I need down time, but I don’t often get it. I am grateful when I do, and I like to play games with my kids. I need my girlfriends, of which I have many and could not live without. I would have loved to spend some of the tens of thousands of dollars spent on health and put it towards a much-needed holiday, as it has been a really tough 5 years of personal growth.

I have to often remind myself that – something is better than nothing, and an – all or nothing attitude, is not healthy.

I remind myself that expecting ‘normal’ sets us up for failure and frustration. It did take a little while to learn this, and it is more peaceful setting limits and not expecting the impossible of my children especially when it comes to sensory and anxiety issues.

I cannot pour from an empty cup, so I must re-fill my cup before I am useful to anyone and STRESSED is DESSERTS spelt backwards. I look for rainbows when it rains and look for stars when it is dark and hold on until the storm ends. We cannot stop time or life, but we can try our best with what we have and what we know.

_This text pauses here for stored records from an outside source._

catalpol
Mus musculus, Comparative Toxicogenomics Database, MeSH C078040

Interactions in context:
- catalpol inhibits the reaction [Galactose results in increased activity of ACHE protein] (PMID 23612000)
- catalpol inhibits the reaction [Lipopolysaccharides results in decreased expression of BCL2 protein] (PMID 37436358)
- 6-chloro-2,3,4,9-tetrahydro-1H-carbazole-1-carboxamide inhibits the reaction [catalpol inhibits the reaction [Lipopolysaccharides results in increased cleavage of CASP3 protein]] (PMID 37436358)
- catalpol inhibits the reaction [Lipopolysaccharides results in increased cleavage of CASP3 protein] (PMID 37436358)
- catalpol inhibits the reaction [Galactose results in decreased activity of CHAT protein] (PMID 23612000)
- catalpol inhibits the reaction [Galactose results in decreased expression of CHRM1 protein] (PMID 23612000)
- 6-chloro-2,3,4,9-tetrahydro-1H-carbazole-1-carboxamide inhibits the reaction [catalpol inhibits the reaction [Lipopolysaccharides results in increased expression of CST3 protein]] (PMID 37436358)
- catalpol inhibits the reaction [Lipopolysaccharides results in increased expression of CST3 protein] (PMID 37436358)
- 6-chloro-2,3,4,9-tetrahydro-1H-carbazole-1-carboxamide inhibits the reaction [catalpol inhibits the reaction [Lipopolysaccharides results in increased expression of HAVCR1 protein]] (PMID 37436358)
- catalpol inhibits the reaction [Lipopolysaccharides results in increased expression of HAVCR1 protein] (PMID 37436358)
- 6-chloro-2,3,4,9-tetrahydro-1H-carbazole-1-carboxamide inhibits the reaction [catalpol inhibits the reaction [Lipopolysaccharides results in decreased expression of HMOX1 protein]] (PMID 37436358)
- catalpol inhibits the reaction [Lipopolysaccharides results in decreased expression of HMOX1 protein] (PMID 37436358)
- catalpol inhibits the reaction [[Lipopolysaccharides co-treated with IFNG protein] results in increased activity of NOS2 protein] (PMID 23164921)
- catalpol inhibits the reaction [[Lipopolysaccharides co-treated with IFNG protein] results in increased chemical synthesis of Nitric Oxide] (PMID 23164921)
- catalpol inhibits the reaction [[Lipopolysaccharides co-treated with IFNG protein] results in increased chemical synthesis of Reactive Oxygen Species] (PMID 23164921)
- catalpol inhibits the reaction [[Lipopolysaccharides co-treated with IFNG protein] results in increased expression of NOS2 mRNA] (PMID 23164921)
- catalpol inhibits the reaction [[Lipopolysaccharides co-treated with IFNG protein] results in increased expression of PTGS2 mRNA] (PMID 23164921)
- catalpol inhibits the reaction [[Lipopolysaccharides co-treated with IFNG protein] results in increased expression of TLR4 mRNA] (PMID 23164921)
- catalpol results in decreased susceptibility to [Lipopolysaccharides co-treated with IFNG protein] (PMID 23164921)
- catalpol inhibits the reaction [Galactose results in increased expression of IL1B protein] (PMID 23612000)
- 6-chloro-2,3,4,9-tetrahydro-1H-carbazole-1-carboxamide inhibits the reaction [catalpol inhibits the reaction [Lipopolysaccharides results in increased expression of IL6 protein]] (PMID 37436358)
- catalpol inhibits the reaction [Lipopolysaccharides results in increased expression of IL6 protein] (PMID 37436358)
- 6-chloro-2,3,4,9-tetrahydro-1H-carbazole-1-carboxamide inhibits the reaction [catalpol inhibits the reaction [Lipopolysaccharides results in decreased expression of NFE2L2 protein]] (PMID 37436358)
- catalpol inhibits the reaction [Lipopolysaccharides results in decreased expression of NFE2L2 protein] (PMID 37436358)
- 6-chloro-2,3,4,9-tetrahydro-1H-carbazole-1-carboxamide inhibits the reaction [catalpol inhibits the reaction [Lipopolysaccharides results in decreased expression of SIRT1 protein]] (PMID 37436358)
- catalpol inhibits the reaction [Lipopolysaccharides results in decreased expression of SIRT1 protein] (PMID 37436358)
- 6-chloro-2,3,4,9-tetrahydro-1H-carbazole-1-carboxamide inhibits the reaction [catalpol inhibits the reaction [Lipopolysaccharides results in increased expression of TNF protein]] (PMID 37436358)
- catalpol inhibits the reaction [Galactose results in increased expression of TNF protein] (PMID 23612000)
- catalpol inhibits the reaction [Lipopolysaccharides results in increased expression of TNF protein] (PMID 37436358)

Effects on cell and tissue processes:
- 6-chloro-2,3,4,9-tetrahydro-1H-carbazole-1-carboxamide inhibits the reaction [catalpol inhibits the reaction [[Lipopolysaccharides affects creatinine metabolic process] which results in increased abundance of Creatinine]], in Serum (PMID 37436358)
- catalpol inhibits the reaction [[Lipopolysaccharides affects creatinine metabolic process] which results in increased abundance of Creatinine], in Serum (PMID 37436358)
- catalpol inhibits the reaction [[Lipopolysaccharides results in increased detection of oxidative stress] which results in increased abundance of Malondialdehyde], in Kidney (PMID 37436358)
- catalpol inhibits the reaction [Galactose affects positive regulation of cytokine production involved in inflammatory response] (PMID 23612000)
- 6-chloro-2,3,4,9-tetrahydro-1H-carbazole-1-carboxamide inhibits the reaction [catalpol inhibits the reaction [Lipopolysaccharides results in decreased superoxide dismutase activity]], in Kidney (PMID 37436358)
- catalpol inhibits the reaction [Lipopolysaccharides results in decreased superoxide dismutase activity], in Kidney (PMID 37436358)
Reaction: AG-3-nitrotyrosine + 2-Aminobenzoyl-AIG = 2-Aminobenzoyl-AIGAG-3-nitrotyrosine + H2O
Not balanced or not checked.
Compounds:
- AG-3-nitrotyrosine (MNXM162303; sabiorkM:26027)
- 2-Aminobenzoyl-AIG (MNXM165685; sabiorkM:26044)
- 2-Aminobenzoyl-AIGAG-3-nitrotyrosine (MNXM165686; sabiorkM:26045)
- H2O (WATER; mnx:WATER), H2O, charge 0, SMILES [H]O[H]

The same reaction in each source database:
- SABIO-RK: H2O + 2-Aminobenzoyl-AIGAG-3-nitrotyrosine = AG-3-nitrotyrosine + 2-Aminobenzoyl-AIG

Names: streptopain
EC numbers: 3.4.22.10 (streptopain)
Source identifiers: SABIO-RK 10901
MetaNetX MNXR130138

I also find that understanding the traits of ADHD makes it easier for me to use my strengths to help overcome my weaknesses. I also teach these things to my children. I find that knowledge is power and education benefits everyone, so I pursue these avenues daily.

We hope you found that stimulating and gained a greater awareness of using your voice to becoming an ADHD advocate to help others on their own journey.